For reference and comparisons to the U.S. landscape, as highlighted in our previous post, the 9,000 digesters in Germany are nearly twice the number of new AD systems Energy Vision calculated would be necessary in the U.S. to transform our abundant streams of municipal, suburban, industrial, and agricultural “waste” into renewable energy and nutrients. (The buildout and ongoing operation of 4,700 additional U.S. AD systems would also cut net methane nearly 14%, which is comparable to the methane emission reductions envisioned by sweeping measures to address the oil and gas industry. Together, Energy Vision calculated that they could allow the U.S. to reach its “30x30” goal of cutting methane emissions 30% by 2030, which is critical for avoiding runaway climate change.)
Growing Pains
Germany has achieved remarkable progress in the development of its biogas sector, and its broader transition to renewable energy (Energiewende), but overcoming the significant challenges along the way hasn’t been easy or cheap. The shift away from fossil fuels and nuclear power has required major investment, complex political negotiations, and occasional setbacks, much of which is still playing out today.
Furthermore, comparing Germany’s biogas success with the U.S. highlights fundamental differences in philosophy, economics, and geography. While Germany’s centralized policies have propelled the industry forward, the decentralized nature of the U.S. energy market and substantial domestic oil and gas resources pose unique challenges. However, the core lessons from Germany remain relevant and offer valuable insights for U.S. adoption.
A Look at the Future – Visiting Guestrow
Our trip provided an in-depth look at multiple biogas projects and the lessons learned by industry pioneers. Among them, EnviTec’s Guestrow facility stood out as a model for what’s technologically possible.
This state-of-the-art plant (see photo below) processes over 100,000 tons of poultry litter (aka “chicken dung”) and agricultural residue annually through anaerobic digestion. The biogas is then upgraded to biomethane by removing carbon dioxide (CO2), moisture, and other impurities. Unlike conventional U.S. facilities, which typically vent CO2, Guestrow captures and liquefies it for sale to beverage manufacturers, adding another revenue stream.

The facility’s impact extends beyond energy production:
● Renewable Fuel for Transportation: The biomethane is further processed into liquefied natural gas (LNG), powering hundreds of heavy-duty trucks that would otherwise run on diesel.
● Energy Self-Sufficiency: With Germany’s high energy prices, a significant portion of the biogas is used on-site via combined heat and power (CHP), making the plant largely independent from the grid.

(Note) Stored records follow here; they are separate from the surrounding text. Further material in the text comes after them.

   note: natural substrates, nucleotide
   ids: BRENDA BR44350
- amino-acid racemase (EC 5.1.1.10) [Escherichia coli K-12 ygeA; Bacillus subtilis subsp. subtilis str. 168 racX]; glutamate racemase (EC 5.1.1.3) [Homo sapiens SDSL; Mus musculus Sdsl; Escherichia coli K-12 murI; Bacillus subtilis subsp. subtilis str. 168 racE, yrpC]; arginine racemase (EC 5.1.1.9): L-glutamate = D-glutamate
   note: natural substrates
   ids: KEGG R00260; MetaCyc GLUTRACE-RXN; SABIO-RK 765; BRENDA BR171
- glutamate decarboxylase (EC 4.1.1.15) [Homo sapiens GAD1, GAD2; Mus musculus Gad1, Gad2; Saccharomyces cerevisiae S288C GAD1; Escherichia coli K-12 gadA, gadB; Arabidopsis thaliana GAD1, GAD2, GAD3, GAD4, GAD5]; tyrosine decarboxylase (EC 4.1.1.25) [Arabidopsis thaliana TYRDC]; sulfinoalanine decarboxylase (EC 4.1.1.29) [Homo sapiens CSAD, GADL1; Mus musculus Csad, Gadl1]: L-glutamate = 4-aminobutanoate + CO2
   note: natural substrates
   ids: KEGG R00261; MetaCyc GLUTDECARBOX-RXN; SABIO-RK 766; BRENDA BR275
- glutamate synthase (NADPH) (EC 1.4.1.13) [Escherichia coli K-12 gltB, gltD; Bacillus subtilis subsp. subtilis str. 168 gltA, gltB]; glutamate synthase (NAD(P)H) (EC 1.4.1.B5): 2 L-glutamate + NADP+ = L-glutamine + 2-oxoglutarate + NADPH + H+
   note: two-step reaction (see R00256+R00248); natural substrates
   ids: KEGG R00114; MetaCyc GLUTAMATESYN-RXN; SABIO-RK 694; BRENDA BR36861
- glutamate synthase (NADPH) (EC 1.4.1.13) [Escherichia coli K-12 gltB, gltD; Bacillus subtilis subsp. subtilis str. 168 gltA, gltB]; glutamate synthase (NADH) (EC 1.4.1.14) [Saccharomyces cerevisiae S288C GLT1; Arabidopsis thaliana GLT1]: 2 L-glutamate + NAD+ = L-glutamine + 2-oxoglutarate + NADH + H+
   note: natural substrates
   ids: KEGG R00093; MetaCyc GLUTAMATE-SYNTHASE-NADH-RXN; SABIO-RK 675; BRENDA BR36862
- alanine dehydrogenase (EC 1.4.1.1) [Bacillus subtilis subsp. subtilis str. 168 ald]; glutamate synthase (NADH) (EC 1.4.1.14) [Saccharomyces cerevisiae S288C GLT1; Arabidopsis thaliana GLT1]; glutamate dehydrogenase (EC 1.4.1.2) [Saccharomyces cerevisiae S288C GDH2; Bacillus subtilis subsp. subtilis str. 168 rocG, gudB]; aspartate dehydrogenase (EC 1.4.1.21); secondary-alkyl amine dehydrogenase [NAD(P)+] (EC 1.4.1.28); glutamate dehydrogenase [NAD(P)+] (EC 1.4.1.3) [Homo sapiens GLUD1, GLUD2; Mus musculus Glud1; Arabidopsis thaliana GDH1, GDH2, GSH3]; glutamate dehydrogenase (NADP+) (EC 1.4.1.4) [Saccharomyces cerevisiae S288C GDH1, GDH3; Escherichia coli K-12 gdhA]; L-amino-acid dehydrogenase (EC 1.4.1.5): L-glutamate + H2O + NAD+ = 2-oxoglutarate + NH3 + NADH + H+
   note: NADPH (ec 1.4.1.3 and 1.4.1.4, see R00248); natural substrates
   ids: KEGG R00243; MetaCyc GLUTAMATE-DEHYDROGENASE-NADP+-RXN_WOP,GLUTAMATE-DEHYDROGENASE-RXN; SABIO-RK 755; BRENDA BR36868
- glutamate synthase (NADPH) (EC 1.4.1.13) [Escherichia coli K-12 gltB, gltD; Bacillus subtilis subsp. subtilis str. 168 gltA, gltB]; glutamate dehydrogenase (EC 1.4.1.2) [Saccharomyces cerevisiae S288C GDH2; Bacillus subtilis subsp. subtilis str. 168 rocG, gudB]; aspartate dehydrogenase (EC 1.4.1.21); glutamate dehydrogenase [NAD(P)+] (EC 1.4.1.3) [Homo sapiens GLUD1, GLUD2; Mus musculus Glud1; Arabidopsis thaliana GDH1, GDH2, GSH3]; glutamate dehydrogenase (NADP+) (EC 1.4.1.4) [Saccharomyces cerevisiae S288C GDH1, GDH3; Escherichia coli K-12 gdhA]; no enzyme assigned: L-glutamate + H2O + NADP+ = 2-oxoglutarate + NH3 + NADPH + H+
   note: NADH (ec 1.4.1.3, see R00243); natural substrates
   ids: KEGG R00248; MetaCyc GLUTAMATE-DEHYDROGENASE-NADP+-RXN,GLUTDEHYD-RXN,RXN-20084; SABIO-RK 757; BRENDA BR36869,BS397591_WOP
- glutamine synthetase (EC 6.3.1.2) [Homo sapiens GLUL; Mus musculus Glul; Saccharomyces cerevisiae S288C GLN1; Escherichia coli K-12 glnA; Arabidopsis thaliana GLN1-1, GLN1-2, GLN1-3, GLN1-4, GLN1-5, GLN2; Bacillus subtilis subsp. subtilis str. 168 glnA]: ATP + L-glutamate + NH3 = ADP + phosphate + L-glutamine
   note: natural substrates
   ids: KEGG R00253; MetaCyc GLUTAMINESYN-RXN; SABIO-RK 760; BRENDA BR6443
- propionate CoA-transferase (EC 2.8.3.1); 5-hydroxypentanoate CoA-transferase (EC 2.8.3.14); acetate CoA-transferase (EC 2.8.3.8) [Escherichia coli K-12 atoA, atoD, ydiF]; butyrate-acetoacetate CoA-transferase (EC 2.8.3.9): butyryl-CoA + acetate = acetyl-CoA + butanoate
   note: natural substrates
   ids: KEGG R01179; MetaCyc R11-RXN; BRENDA BS358809
- glutamine-pyruvate transaminase (EC 2.6.1.15); serine-pyruvate transaminase (EC 2.6.1.51) [Homo sapiens AGXT; Mus musculus Agxt; Arabidopsis thaliana AGT1]: L-glutamine + pyruvate = 2-oxoglutaramate + L-alanine
   note: natural substrates
   ids: KEGG R00576; MetaCyc GLUTAMINE--PYRUVATE-AMINOTRANSFERASE-RXN; SABIO-RK 977; BRENDA BR47673
- 6-aminohexanoate aminotransferase (EC 2.6.1.116); beta-alanine-pyruvate transaminase (EC 2.6.1.18) [Homo sapiens AGXT2; Mus musculus Agxt2]; 4-aminobutyrate-2-oxoglutarate transaminase (EC 2.6.1.19) [Homo sapiens ABAT; Mus musculus Abat; Saccharomyces cerevisiae S288C UGA1; Escherichia coli K-12 gabT, puuE; Bacillus subtilis subsp. subtilis str. 168 gabT]; (R)-3-amino-2-methylpropionate-pyruvate transaminase (EC 2.6.1.40) [Homo sapiens AGXT2; Mus musculus Agxt2]; 4-aminobutyrate-pyruvate transaminase (EC 2.6.1.96) [Arabidopsis thaliana POP2]: 4-aminobutanoate + pyruvate = succinate semialdehyde + L-alanine
   note: natural substrates
   ids: MetaCyc RXN-6902; BRENDA BR50304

● Circular Economy Approach: Plans are underway to enhance the recovery of nutrients from the remaining organic material, maximizing the value of waste-derived resources.
Final Thoughts: Lessons for the U.S.
The Guestrow plant exemplifies how biogas technology can be leveraged to reduce emissions, generate renewable energy, and create valuable byproducts. The technology exists, is scalable, and the feedstock is abundant—especially in the U.S. What’s missing is the policy and market framework to fully unlock this potential.

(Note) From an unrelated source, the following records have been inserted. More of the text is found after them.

Protein complexes predicted from mass spectrometry experiments, hu.MAP 3.0, confidence level 6 of 6 (1 is the highest)
Organism: Homo sapiens

Complex 12882.1: CD79A, CBS, SLC25A36, NKIRAS1
Complex 12883.1: SETD3, FAM177A1, RHOJ
Complex 12884.1: COL2A1, COL4A2, COL5A1, COL8A1, OSCAR
Complex 12885.1: EIF2D, SLC25A42, SLC49A4, C6orf62, SLC22A4
Complex 12886.1: PAK3, CLEC16A, RASSF8
Complex 12887.1: GSS, CALHM5, ZDHHC16, PDXP
Complex 12888.1: PXDNL, RHOBTB1, CUL3, KLHL12, DCUN1D2, DCUN1D1, KLHL3, USP25
Complex 12889.1: CCDC172, MIPOL1, LRRC39, NINL
Complex 12890.1: CXCL14, PRR20C, TRPM3
Complex 12891.1: ARHGEF37, FCHSD2, FASLG, DNMBP, TLCD3B, SNX33, BIN3, SNX9
Complex 12892.1: HS3ST1, B4GALT5, MMP10, BMP4, NMU, IFNE, ST8SIA2
Complex 12893.1: MYO1D, ASPM, DTD2
Complex 12894.1: RBL1, EP300, MATCAP1, METTL2B, C3orf62, CREBBP, CITED1, CITED2, BDH2
Complex 12895.1: MPST, BROX
Complex 12896.1: TPTE2, RXFP4, Q8WTQ1, RMND1
Complex 12897.1: FOXO6, LNP1, FOXO3, TBC1D4, PFKFB2, MITF, SRGAP2, PLEKHG5, SASH1, BRAF, TFEB, TFE3, PTPN3, YWHAQ, MARK3, CDC25B, YWHAB, SFN, IRS1, ZFP36L2, ATXN1, HDAC4, YWHAG, YWHAE, YWHAZ, FOXO4, YWHAH, DMTN, SPIRE1, FOXO1, TIAM1, SHROOM2, FAM53B, SPEG, SHROOM1, SMTNL2, ANKRD55, DOCK11, SAMD4B, ATAT1, SH3PXD2A, VPS13D, SYDE2, DENND4C, ANKRD34A, WWC2, KIAA0930, PLEKHA7, MAST2, CRTC1, PLEKHM3, USP43, MARK2, DENND4A, SRGAP1, SH3RF1, TBC1D1, PACS2, CDR2L, RALGPS2, HOMEZ, CBARP, PARP8, SPATA18, SH3RF3, SHROOM3, SPIRE2, BAD, NKD2, AKT1S1, FAM163A, SPATA13, SYNGAP1, TEAD3, MAP3K3, SORBS1, WWTR1, ZNF395, PLEKHA3, FAM53C, MARK1, PI4KB, SUCO, ERRFI1, USP21, SAMD4A, GAB2, HDAC5, MAST1, R3HDM2, MAP3K2, IRS2, GPSM3
Complex 12898.1: ANXA3, CFAP58, ELOA2
Complex 12899.1: SLIT1, GALNT3
Complex 12900.1: DCTN6, SYNJ2, AKR7A2, DCTN3, KLHL2, ACTR1B, CAPZA2, CAPZB, CAPZA1, ACTR1A, WASHC5, DCTN2, DCTN1, ARHGAP44, WASHC4, PLEKHO1, SH3D19, N4BP2L1, CARMIL1, WASHC2A, ARHGAP17, CARMIL2, RCSD1, CRACDL, CRACD, RTKN2, MICALL1, TMEM167A, PLEKHO2, CNOT9, SH3KBP1, TRIM47, ARAP1, DCTN5, KIAA1671, WNK3, TRIM8, CNOT12, PDGFD, DEFB127, CPVL, ACTR10, DCTN4, ASAP1, STAP1, MGAT4A, WASHC3, SH3BP1, WASHC2C, CD2AP
Complex 12901.1: SLC4A2, SLC6A9, SRARP
Complex 12902.1: RLN2, CCR2, POTEE
Complex 12903.1: ORMDL2, SLCO1B3, SLCO1B1
Complex 12904.1: TMTC2, B3GNT4, PCDHB8, PCDHB10, MYRF, PCDHB9, PCDHB5, PCDHB4, PCDHB2, PCDHB13, PCDHGB2, PCDHGA6
Complex 12905.1: ABCD4, ESYT1
Complex 12906.1: ARMS2, DLST, OGDH, PAGE2B, TCAIM, OGDHL
Complex 12907.1: ISCA2, RAB37, KRCC1
Complex 12908.1: MBTPS2, NKAIN1, OR6T1, LPAR3
Complex 12909.1: VPS36, CHMP6, SNF8, VPS25
Complex 12910.1: RPS27A, FAM78B, LRRC42
Complex 12911.1: NR4A1, TMTC4, OTUB2, SNX12, PCDHGC5
Complex 12912.1: IHO1, HHIPL1
Complex 12913.1: KCNA4, ZNF362, FGF13, ZFP64
Complex 12914.1: PGAP6, ATP1B4, PCDHGC5
Complex 12915.1: ZFPL1, PITPNM3, OSBPL7, OSBPL6
Complex 12916.1: BOD1L2, PPCDC, FMN2
Complex 12917.1: VPS37C, UMAD1, PSPN, PDCD6, VPS37A, PDCD6IP, MVB12A, TSG101, MVB12B, VPS37B, TAS2R7, UBAP1, VPS28
Complex 12918.1: A0A5H1ZRP1, HIP1, PIK3C2A, GAK, SEC16A, SYNJ1, AP1G1, DNAJC6, AP1G2, AP2A2, SEC24B, STAMBP, AP2A1, SP1, COMT, EPS15, AMPH, NUMB, CLTCL1, AP2S1, AP1S2, AP1S1, AP2B1, CLTC, FCHO2, AP1B1, CLINT1, RALBP1, ITSN1, MEA1, AAK1, RUNDC3A, AP1AR, AAGAB, AFTPH, NECAP1, TNRC6A, REPS2, DENND1A, SMAP2, STON2, AP2M1, REPS1, STAMBPL1, RUNDC3B, AP1S3, CCDC32, AP1M1, KIF13A, ZNF106, WNK1, C10orf88, GKN1, BMP2K, NECAP2, ITSN2, HEATR5B, EPS15L1, GULP1, SYNRG, EPN1, AP1M2
Complex 12919.1: CCDC57, CEP135, MYPOP, BORCS6, CEP250, ODF2L
Complex 12920.1: VWC2L, STAT6, NCOA1, SPX
Complex 12921.1: BRF1, VCPKMT, INPP5F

Germany’s experience underscores the importance of long-term policy certainty, public acceptance, and strategic investment. If the U.S. can embrace these principles, biogas could play a critical role in reducing methane emissions, enhancing energy security, and transforming waste into wealth.
What’s needed isn’t more debate, but action. With the right policies, investments, and public awareness, the U.S. can scale up biogas production, cut methane emissions, reduce reliance on fossil fuels, and take a major step toward a sustainable, climate-smart energy future. The resources (“wastes”) are there. The technology is ready. The question is: Will we use it?